Apareceu de tudo, como dúvidas em relação ao salário de um premiê, se ele alguma vez na infância havia almejado chegar ao cargo e até uma pergunta infame perguntando o quanto – e quando – de álcool ele bebe, comparando-o a um dos antecessores, Zhou Enlai (bueno, não sabia que o amigo do Mao tinha fama de bebum, mas vai ver que tem). O episódio do sapato arremessado contra ele em Cambridge no início deste ano também veio à baila.

A preocupação central, no entanto, tem a ver com empregos e crise. Ou a falta de emprego e a necessidade de se ampliar o consumo. Apesar de até agora 15,3% dos 120 milhões de trabalhadores migrantes terem abandonado as cidades para voltar às suas aldeias, no chat quem mais perguntava sobre o tema desemprego eram jovens recém saídos da faculdade e também ainda sem ocupação. Aliás, a quantidade de perguntas de jovens pode indicar que a rede é mesmo popular nesta faixa estária. 

A China, como diversos outros países, vê o desemprego afetar prioritariamente duas esferas diferentes da sociedade, os pouco instruídos trabalhadores migrantes (mão de obra barata para pegar no pesado) e os graduados ainda sem experiência profissional.

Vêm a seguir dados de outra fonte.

NAD biosynthesis from 2-amino-3-carboxymuconate semialdehyde in Corynebacterium pseudopelargi
Subsystem of Corynebacterium-Pseudopelargi (paromita98/RECONSTRUCTION-OF-GENOME-SCALE-METABOLIC-MODEL), a genome-scale metabolic model of Corynebacterium pseudopelargi. It holds 3 reactions and 2 genes.

- ATP + Nicotinamide ribonucleotide <-> PPi + NAD in the cytosol. ATP:nicotinamide-nucleotide adenylyltransferase (EC 2.7.7.18), encoded by NZ_CP033898_1_573096_573707. KEGG R00137; MetaNetX MNXR95841.
- ATP + Nicotinate ribonucleotide <-> PPi + Deamido-NAD in the cytosol. ATP:nicotinamide-nucleotide adenylyltransferase (EC 2.7.7.18), encoded by NZ_CP033898_1_573096_573707. KEGG R03005; MetaNetX MNXR101978.
- NH3 + ATP + Deamido-NAD -> PPi + 2 H+ + NAD + AMP in the cytosol. deamido-NAD+:ammonia ligase (AMP-forming) (EC 6.3.1.5), encoded by NZ_CP033898_1_479416_478607. KEGG R00189; MetaNetX MNXR101897.

Genes: NZ_CP033898_1_573096_573707, NZ_CP033898_1_479416_478607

Wen não foi lá muito otimista. Disse que a crise está longe de acabar e que o caminho para superá-la será árduo. Sobre as decisões do governo acerca da questão e de outras más, ele disse que os cidadãos têm o direito de criticar e expressar suas opiniões. 

Zona Política Especial

O fórum para a declaração de Wen acerca das críticas populares parece adequado. A Internet é vista na China como um espaço de construção democrática e de discussões que levam a decisões políticas, inclusive. Inclusão digital… 

A coisa é levada tão a sério que o espaço, mesmo controlado por diversos filtros impostos pelo próprio governo chinês, é chamado de Zona Política Especial, uma referência às Zonas Econômicas Especiais, as cidades chinesas que têm status diferentes das demais e que, na prática, detém mais flexibilidade na hora de negociar com o Exterior. O modelo foi implantando no país pela primeira vez há 30 anos, mais ou menos.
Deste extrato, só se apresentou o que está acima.